• _About this exercise_: Among the entries below, please show each line that carries the word "pathway".

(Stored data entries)
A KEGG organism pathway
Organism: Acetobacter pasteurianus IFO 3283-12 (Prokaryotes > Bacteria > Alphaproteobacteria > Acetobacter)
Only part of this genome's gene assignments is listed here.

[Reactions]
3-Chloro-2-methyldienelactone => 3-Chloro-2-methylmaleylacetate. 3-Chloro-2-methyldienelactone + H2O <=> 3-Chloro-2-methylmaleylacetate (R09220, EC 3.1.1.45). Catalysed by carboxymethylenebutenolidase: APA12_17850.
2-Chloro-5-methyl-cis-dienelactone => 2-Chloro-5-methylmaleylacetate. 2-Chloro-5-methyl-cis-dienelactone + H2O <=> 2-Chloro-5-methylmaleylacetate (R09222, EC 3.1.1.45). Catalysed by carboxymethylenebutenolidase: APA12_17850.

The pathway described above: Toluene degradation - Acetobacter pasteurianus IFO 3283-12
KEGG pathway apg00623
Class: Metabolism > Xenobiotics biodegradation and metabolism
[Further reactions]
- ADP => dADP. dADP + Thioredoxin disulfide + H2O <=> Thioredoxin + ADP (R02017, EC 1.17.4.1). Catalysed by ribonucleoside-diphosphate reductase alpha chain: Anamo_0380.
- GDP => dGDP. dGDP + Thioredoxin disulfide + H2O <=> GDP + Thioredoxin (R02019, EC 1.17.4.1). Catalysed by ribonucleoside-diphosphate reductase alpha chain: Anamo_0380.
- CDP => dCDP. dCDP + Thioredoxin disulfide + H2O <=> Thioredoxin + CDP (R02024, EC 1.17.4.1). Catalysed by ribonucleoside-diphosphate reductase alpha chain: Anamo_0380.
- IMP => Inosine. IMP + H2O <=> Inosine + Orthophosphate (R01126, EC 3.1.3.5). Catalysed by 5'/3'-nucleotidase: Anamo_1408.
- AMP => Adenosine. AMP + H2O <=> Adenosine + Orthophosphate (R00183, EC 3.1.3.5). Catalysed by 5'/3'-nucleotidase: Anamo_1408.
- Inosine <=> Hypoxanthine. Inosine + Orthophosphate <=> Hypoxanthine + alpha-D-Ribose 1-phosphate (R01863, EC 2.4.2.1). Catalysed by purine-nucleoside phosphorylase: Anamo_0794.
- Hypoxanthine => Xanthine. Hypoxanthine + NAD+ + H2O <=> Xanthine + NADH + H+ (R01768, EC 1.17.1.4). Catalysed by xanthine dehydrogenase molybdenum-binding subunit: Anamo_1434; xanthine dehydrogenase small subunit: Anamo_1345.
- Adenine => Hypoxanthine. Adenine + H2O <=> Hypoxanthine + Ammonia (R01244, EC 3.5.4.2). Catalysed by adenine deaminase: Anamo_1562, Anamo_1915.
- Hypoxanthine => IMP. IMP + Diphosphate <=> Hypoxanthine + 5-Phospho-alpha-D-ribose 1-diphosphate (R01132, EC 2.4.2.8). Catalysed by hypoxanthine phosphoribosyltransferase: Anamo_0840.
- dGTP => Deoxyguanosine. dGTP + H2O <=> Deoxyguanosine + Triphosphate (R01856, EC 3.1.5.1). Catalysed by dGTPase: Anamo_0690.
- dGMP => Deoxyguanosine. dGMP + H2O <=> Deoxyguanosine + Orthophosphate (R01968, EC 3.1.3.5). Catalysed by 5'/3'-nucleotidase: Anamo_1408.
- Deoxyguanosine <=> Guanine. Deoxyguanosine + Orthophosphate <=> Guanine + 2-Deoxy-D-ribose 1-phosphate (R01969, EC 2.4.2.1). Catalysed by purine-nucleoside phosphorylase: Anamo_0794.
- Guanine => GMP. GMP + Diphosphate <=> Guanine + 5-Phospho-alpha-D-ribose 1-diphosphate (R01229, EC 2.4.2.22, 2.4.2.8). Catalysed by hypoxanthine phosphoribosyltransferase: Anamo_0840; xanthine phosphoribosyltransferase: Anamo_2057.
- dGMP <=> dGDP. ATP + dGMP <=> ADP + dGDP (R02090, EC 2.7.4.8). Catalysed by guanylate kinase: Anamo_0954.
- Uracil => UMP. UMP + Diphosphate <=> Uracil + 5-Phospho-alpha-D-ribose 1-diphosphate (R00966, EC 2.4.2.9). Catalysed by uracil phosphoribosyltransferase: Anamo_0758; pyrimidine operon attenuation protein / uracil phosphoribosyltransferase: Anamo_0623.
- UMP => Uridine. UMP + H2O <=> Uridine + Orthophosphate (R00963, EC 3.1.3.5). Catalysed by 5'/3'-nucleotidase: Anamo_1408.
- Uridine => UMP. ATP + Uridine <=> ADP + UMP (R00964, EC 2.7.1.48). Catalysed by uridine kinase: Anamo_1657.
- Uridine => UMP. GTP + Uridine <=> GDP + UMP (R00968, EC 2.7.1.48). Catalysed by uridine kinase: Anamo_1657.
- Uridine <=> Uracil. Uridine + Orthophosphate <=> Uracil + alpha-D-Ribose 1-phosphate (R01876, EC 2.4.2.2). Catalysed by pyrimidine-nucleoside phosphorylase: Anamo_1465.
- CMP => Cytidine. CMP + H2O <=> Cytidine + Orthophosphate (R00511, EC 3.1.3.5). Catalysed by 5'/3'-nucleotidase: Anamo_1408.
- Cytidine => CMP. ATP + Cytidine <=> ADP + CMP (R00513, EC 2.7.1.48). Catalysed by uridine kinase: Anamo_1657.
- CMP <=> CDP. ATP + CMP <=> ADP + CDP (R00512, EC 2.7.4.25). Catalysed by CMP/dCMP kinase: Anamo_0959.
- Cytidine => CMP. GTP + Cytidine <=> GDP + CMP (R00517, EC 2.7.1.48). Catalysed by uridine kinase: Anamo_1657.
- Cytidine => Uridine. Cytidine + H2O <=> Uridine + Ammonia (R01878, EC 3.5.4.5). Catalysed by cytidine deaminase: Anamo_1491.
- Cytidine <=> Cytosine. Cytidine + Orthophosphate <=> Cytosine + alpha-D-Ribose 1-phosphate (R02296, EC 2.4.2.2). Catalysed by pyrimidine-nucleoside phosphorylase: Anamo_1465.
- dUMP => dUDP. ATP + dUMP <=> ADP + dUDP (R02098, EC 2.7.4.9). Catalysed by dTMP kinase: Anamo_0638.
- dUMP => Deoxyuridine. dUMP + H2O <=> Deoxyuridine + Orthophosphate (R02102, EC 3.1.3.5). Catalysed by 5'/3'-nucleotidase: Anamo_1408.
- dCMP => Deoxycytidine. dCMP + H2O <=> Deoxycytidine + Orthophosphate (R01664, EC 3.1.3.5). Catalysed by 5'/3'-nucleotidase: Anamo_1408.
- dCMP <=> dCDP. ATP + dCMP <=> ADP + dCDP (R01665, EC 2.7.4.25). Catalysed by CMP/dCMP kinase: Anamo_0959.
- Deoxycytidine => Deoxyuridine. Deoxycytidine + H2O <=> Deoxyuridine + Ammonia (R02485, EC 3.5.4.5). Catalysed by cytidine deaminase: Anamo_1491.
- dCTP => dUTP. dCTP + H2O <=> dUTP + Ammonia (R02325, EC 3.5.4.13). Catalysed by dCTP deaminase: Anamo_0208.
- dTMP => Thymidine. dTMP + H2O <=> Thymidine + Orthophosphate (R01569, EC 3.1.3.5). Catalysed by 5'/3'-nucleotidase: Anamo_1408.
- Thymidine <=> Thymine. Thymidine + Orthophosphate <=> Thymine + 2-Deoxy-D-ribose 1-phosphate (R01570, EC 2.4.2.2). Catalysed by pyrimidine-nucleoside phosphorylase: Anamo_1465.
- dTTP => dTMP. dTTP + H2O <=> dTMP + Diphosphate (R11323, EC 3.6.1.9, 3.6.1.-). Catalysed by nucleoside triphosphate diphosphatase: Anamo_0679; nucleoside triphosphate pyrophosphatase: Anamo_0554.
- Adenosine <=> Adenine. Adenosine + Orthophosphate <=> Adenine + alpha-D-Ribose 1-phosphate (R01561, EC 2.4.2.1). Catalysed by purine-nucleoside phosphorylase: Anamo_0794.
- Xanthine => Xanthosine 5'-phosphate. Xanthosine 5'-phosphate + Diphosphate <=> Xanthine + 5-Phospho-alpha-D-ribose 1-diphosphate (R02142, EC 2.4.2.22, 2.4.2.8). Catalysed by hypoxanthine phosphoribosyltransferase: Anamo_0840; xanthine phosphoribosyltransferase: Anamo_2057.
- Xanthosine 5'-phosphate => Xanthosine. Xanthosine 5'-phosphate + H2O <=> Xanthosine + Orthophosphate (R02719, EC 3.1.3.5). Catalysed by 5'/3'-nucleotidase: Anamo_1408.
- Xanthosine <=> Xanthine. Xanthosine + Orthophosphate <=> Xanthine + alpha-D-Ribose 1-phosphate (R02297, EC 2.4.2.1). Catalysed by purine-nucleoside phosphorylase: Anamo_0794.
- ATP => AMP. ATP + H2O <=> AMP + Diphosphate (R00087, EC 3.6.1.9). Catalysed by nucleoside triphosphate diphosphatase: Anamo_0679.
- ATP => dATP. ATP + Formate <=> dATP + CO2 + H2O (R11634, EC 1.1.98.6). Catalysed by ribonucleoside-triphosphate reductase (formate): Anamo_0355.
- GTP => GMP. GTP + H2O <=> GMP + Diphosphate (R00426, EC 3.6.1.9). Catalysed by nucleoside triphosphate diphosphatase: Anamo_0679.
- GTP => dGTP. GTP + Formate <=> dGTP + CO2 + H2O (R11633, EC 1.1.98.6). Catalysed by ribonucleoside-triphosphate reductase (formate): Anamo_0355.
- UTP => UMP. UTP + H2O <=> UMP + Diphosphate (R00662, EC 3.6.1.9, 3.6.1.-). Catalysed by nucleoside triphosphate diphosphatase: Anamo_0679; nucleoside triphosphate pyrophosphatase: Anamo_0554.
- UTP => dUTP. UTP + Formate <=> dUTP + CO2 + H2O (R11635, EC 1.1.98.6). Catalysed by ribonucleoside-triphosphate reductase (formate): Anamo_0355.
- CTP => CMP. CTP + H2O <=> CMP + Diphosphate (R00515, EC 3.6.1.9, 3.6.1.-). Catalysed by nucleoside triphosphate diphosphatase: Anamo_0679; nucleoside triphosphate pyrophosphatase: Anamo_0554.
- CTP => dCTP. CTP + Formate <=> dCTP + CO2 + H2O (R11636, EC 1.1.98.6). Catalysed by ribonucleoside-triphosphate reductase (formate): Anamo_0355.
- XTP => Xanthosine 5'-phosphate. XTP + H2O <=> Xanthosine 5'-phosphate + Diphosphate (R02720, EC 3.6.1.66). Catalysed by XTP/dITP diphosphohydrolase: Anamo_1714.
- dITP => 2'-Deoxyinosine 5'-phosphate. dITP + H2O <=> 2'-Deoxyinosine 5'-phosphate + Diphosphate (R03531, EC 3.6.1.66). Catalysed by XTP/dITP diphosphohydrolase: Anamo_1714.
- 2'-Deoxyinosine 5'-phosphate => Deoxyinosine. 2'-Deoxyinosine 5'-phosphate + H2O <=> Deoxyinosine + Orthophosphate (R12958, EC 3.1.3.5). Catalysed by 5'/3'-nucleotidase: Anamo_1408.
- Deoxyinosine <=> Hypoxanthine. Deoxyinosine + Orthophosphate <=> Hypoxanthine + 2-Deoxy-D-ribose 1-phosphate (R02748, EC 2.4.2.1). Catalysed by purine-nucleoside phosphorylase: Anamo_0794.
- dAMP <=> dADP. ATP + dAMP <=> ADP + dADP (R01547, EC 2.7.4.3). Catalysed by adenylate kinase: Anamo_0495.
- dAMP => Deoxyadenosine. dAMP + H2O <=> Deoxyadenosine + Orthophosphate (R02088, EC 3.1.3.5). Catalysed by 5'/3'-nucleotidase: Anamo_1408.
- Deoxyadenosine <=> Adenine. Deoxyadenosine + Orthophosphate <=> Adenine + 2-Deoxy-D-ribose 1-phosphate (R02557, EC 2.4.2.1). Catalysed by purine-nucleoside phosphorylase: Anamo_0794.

• _Final answer_:
A KEGG organism pathway
The pathway described above: Toluene degradation - Acetobacter pasteurianus IFO 3283-12
KEGG pathway apg00623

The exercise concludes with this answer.